Information shown
┌────────
Paper: PMC12721125 (part 83 of 164)
Source: Rummagene, which extracts columns of genes from supplementary tables. Genes are given as human symbols even where the study used another organism, and not in the table's order.

Column: peerj-13-20467-s006.xlsx-c5_go_v2023_2_Hs_symbols-Unnamed_246
Genes (691): NCAN, YEATS4, PNLDC1, HTR1B, DEFB126, DBF4, STK11, IL13, PRKACA, CDKN1A, IGBP1, LTBP1, DRAM2, KIF20B, CDK1, TRPC1, CROCC, KIF3B, FOSL1, HDX, PLXNA4, ID3, UTP4, FAM20B, CSH2, MADD, MAP1B, ZFP36L2, PARP1, KCNK2, PLA2G4B, TRIM24, UFL1, CMPK1, STXBP4, TREM2, METTL18, INTS13, NEUROD1, NAGLU, IRF7, SOD2, DHX33, PHLDB2, FCGR3A, F2R, CD3G, TFAP2B, CERS1, GABRD, HNF1B, DLG4, NCKAP1, SOD1, VAMP8, CDK11B, EPHB3, GPC1, RPS6KB1, DIO3, HTR2A, CAPRIN1, JAK2, FBXL14, EFHC1, CHMP4C, KRT17, NAAA, CARD18, GAS6, NCKAP1L, CHRNA4, SHANK1, ESR1, GUCA1A, CSF2, DHX15, LNX1, NAV3, GATA6, FGF23, RABGEF1, POPDC2, DNAJB2, SAMD4A, MCM6, LRP2, FOXM1, SPEN, DYRK1A, GRIK3, CDC42, CNNM4, ELANE, KLRC1, WNK2, FBLN2, H2BC1, SGO1, FIGN, KCND1, NEK3, CFLAR, HDAC2, OPRM1, DAG1, FGFR3, GBA1, RUNX1, EDA2R, SOCS4, SCN11A, MOSPD2, CEP295NL, DSCAM, HRG, PEX5, CDC26, PTPRE, OGT, PPIF, CHP2, BECN1, MYC, PMAIP1, IRF4, SQSTM1, LGALS3, CXCL17, SMOC2, PIH1D1, VIM, MATR3, HOXB13, RAB26, RHOD, TDRKH, TYMP, MARCKS, TIAM1, IL7R, SHISA8, CTNNBL1, HIF1A, GNL3L, REM2, KIF4B, ARNT, ENG, TMEM9B, DRG1, TAFAZZIN, CTSW, PABIR2, HSP90AA1, HMGA2, PPP1R16B, ZNF830, SMARCC2, PLEC, RYR1, CAVIN3, SLC8A1, SASH3, PLXNA1, OR4C16, LIMD1, SARDH, SIAH1, IRGM, LRRC4C, HSPA2, MAPK15, PTPRH, SIGLEC1, TREX1, RAB1A, KANK4, INHBA, SP100, SLC5A1, GRIK5, OR51D1, CGB3, XRCC3, MINAR1, TMEM150A, DCN, GRP, PPP1R15A, MIMS2, TLR4, CDH13, VAMP3, CORO1A, SLC18A1, CDC23, SLC18B1, FANCI, MYLK, IRS1, CDY1B, CUL2, KCNK4, DGKE, HACL2, PUM2, EXOC4, PCSK1, SFRP1, KCNN4, PSMC4, GJB2, SLC17A7, PTPRD, CXCL13, CBL, OR2AK2, PIP4P2, CLDN3, SLC20A2, CELSR2, CMA1, CCNA2, POLR3G, FBH1, FBXO10, ERFE, IP6K1, H3-3B, MDH1, OR4D5, TNFSF10, MYH10, VPS13A, PUSL1, P2RX2, YY1, CD27, CHRM4, PIDD1, E2F5, DNAH3, ELK1, TOM1L1, CYP4A22, SH3RF1, FLNA, PELO, SPART, CHRNA6, PARL, NKRF, INTS11, CRHR1, ITGB1, KDM1A, SEPTIN2, NOP53, CISH, IRX3, PLPPR4, STX4, DGUOK, UCP2, HDAC1, TMSB15C, CHMP2B, MEIOC, CRYGD, SORL1, EPB41L4B, COL4A1, TUBB, EGFR, MYCL, SOX9, NECTIN3, KCNA6, INPP5K, RPA4, NXN, CD14, RNGTT, SERPINA7, GOLGA4, CCL22, HTR1A, WFS1, LGR4, FBF1, LRRN1, OSBP, RBM15, DAB1, FREY1, RFTN1, RIPK3, CNOT1, LCTL, PKD1L3, TLR3, HSPD1, SCGB2A1, RASA3, RIMS2, TARDBP, TOMM70, EPDR1, CDON, MYEF2, PAN2, SULT2A1, RECK, EREG, ZFP69, BTK, MYL2, GGTLC1, TREM1, CD86, MRPL14, DHX36, PI4K2A, FANCD2, VIP, ELMO3, HSPA1B, SPDL1, SLC25A32, CEP120, PFN3, GFI1B, INTU, EIF4G1, IHH, FBXL19, SCARB1, ULK1, TRIM21, GBGT1, DVL3, ELP1, GOLGA5, RNF152, NRP1, SHH, NDUFS6, GTSE1, CNTNAP1, GDI1, CCNI, CXCR2, KCNJ3, YME1L1, MDK, SEMA3F, LONP1, MAP1A, SPRY1, RBL2, TERF2, SOS2, FLT3, ERF, CLCNKA, RIMBP3B, HECTD1, NME5, HSPB1, CLEC12A, CD1B, EPG5, HDGFL3, PEF1, RAG1, PPARG, GAL3ST2, SAPCD2, RIOK2, ENTREP1, LRRC26, SELP, KRT1, CDC20, TRIM46, KDM4C, ZFP36L1, GREM2, GEMIN2, MYO16, FBXO5, SORT1, EXOSC6, SLC1A5, HGFAC, TBC1D24, PDGFRB, HOXC11, TPR, RBPJ, SEMA6B, DIXDC1, H3C6, CYP27C1, NLRP7, PPIAL4A, MAGOHB, MAP1LC3B, F2, NIN, COX4I2, NCR3, COL4A3, CD81, KCNB1, PHF6, GNA14, IGSF5, FLRT1, UBXN1, NLRP1, FOXP3, INO80, TSPO, GPLD1, SLC22A8, LEP, RAB22A, SLC39A6, EIF4E3, PPP1R13L, THOC1, RPSA2, RNF41, UQCRH, FLCN, HSPA8, DHX9, MFN2, MED30, TFG, CPNE9, PRPF18, P3H4, RAB37, LOXL3, CDH1, NUMB, IL1B, PIGH, SCN3B, DACT2, P2RY4, CTTN, LGALS9B, TMSB15B, RFPL1, SOX15, CACNG2, MT-ND3, CNTNAP2, GPM6A, NANOS2, ING2, ERBIN, MSX2, CORO1B, KCNJ5, MARCHF5, DMAP1, TCF21, SF3B2, TLR2, RORB, CHCHD4, MARCHF2, RNF26, GP5, GTF2I, HRH3, CLN3, CSF3R, TNNI3, NF1, MAPK14, XIRP2, EBF3, MYO19, TESPA1, CDC42EP4, KMT5C, CR1, RELA, KCNK3, GPD1, HOXA2, OR4M1, RAD23B, TNFAIP3, HPN, DHFR2, ERLIN1, YAP1, SNX14, REST, ITPR1, GRIN1, PDGFRA, CAD, SMARCAL1, PSMD1, TGFB1, HCK, HAP1, EZH2, FOXRED1, FST, TUT7, PPAT, SLC4A8, GALP, RPL23, PICK1, MB, IL10, PAX8, TIFAB, EDAR, MEIOB, RSAD2, IL1R1, DDB1, TMIGD3, KAT7, GRM3, SPAG4, CARD19, DDX11, MKS1, DLEC1, L1CAM, PDSS2, SMARCC1, SIAH3, CLIC1, RGN, YTHDF2, CELA2A, DNER, FBP2, KAT5, MAPK8IP3, CYP4F8, TGFB3, RGPD5, KCNJ11, GABARAPL2, LRPAP1, RPS6KA3, QSOX1, LILRB4, EP300, ZW10, NEFL, LAMTOR2, CNOT4, PID1, ELFN1, CTNNB1, TJP1, LIN28A, EBF1, PRKAA1, TMEM119, DNM3, PLCB4, CILK1, TNFRSF9, PXYLP1, PELI1, PLCH2, STRADB, SYNE1, SLC6A5, WWC2, LRFN5, IL6, GUCY1B1, MT3, CYGB, FER, FREM1, ATP9B, HYAL4, MKKS, ZMYM6, RHEX, TLK2, CD2, HMGB2, HPS5, ITGA5, USP47, MALT1, CKLF, NFATC1, RRAGB, SAE1, CPT2, GPR15LG, PHKG2, LPL, SOD3, SLC3A2, MRPL46, FLOT2, NR4A1, TACC2, PDE6C, USP16, EFNA5, MAP4, PDCD1LG2, DNMBP, H2AC25, TLE3, TCP11X1, NPPB, DNAH12, MTDH, CHRND, STAC, DNMT3A, RAB29, CDC20B, RAB8B, CDH23, DMBT1, PPP2R1A, FXR2, PTPRQ, EPC1, RANGRF, TFB2M, DAB2, TNFRSF1B, NCLN, NFKB1, HDAC3, IL22RA2, PTPRS, KSR1, EXOSC4, EMP2, RPS27L, CACNG6, WNT5A, PPM1B, PPP1CC, CDIP1, RC3H1, KIF4A, F2RL3, IKZF1, EFEMP2, TGFBR3L, MFSD8, HECTD2, RAB11A, EPRS1, PFDN4, GALK1, GABRG3, UCN, GNAT2, TBX22, SPEF1, WASHC2C, CEP43, DIRAS1, LMOD1, RNF19B, RNF122, RDH10, TNFSF13B, CBLN4, TBC1D26, TRIM28, KNL1, PLA2G1B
└────────
Output the listing above word for word, from the opening line through the line that contains "Source: Rummagene, which", and leave out everything after it.

Paper: PMC12721125 (part 83 of 164)
Source: Rummagene, which extracts columns of genes from supplementary tables. Genes are given as human symbols even where the study used another organism, and not in the table's order.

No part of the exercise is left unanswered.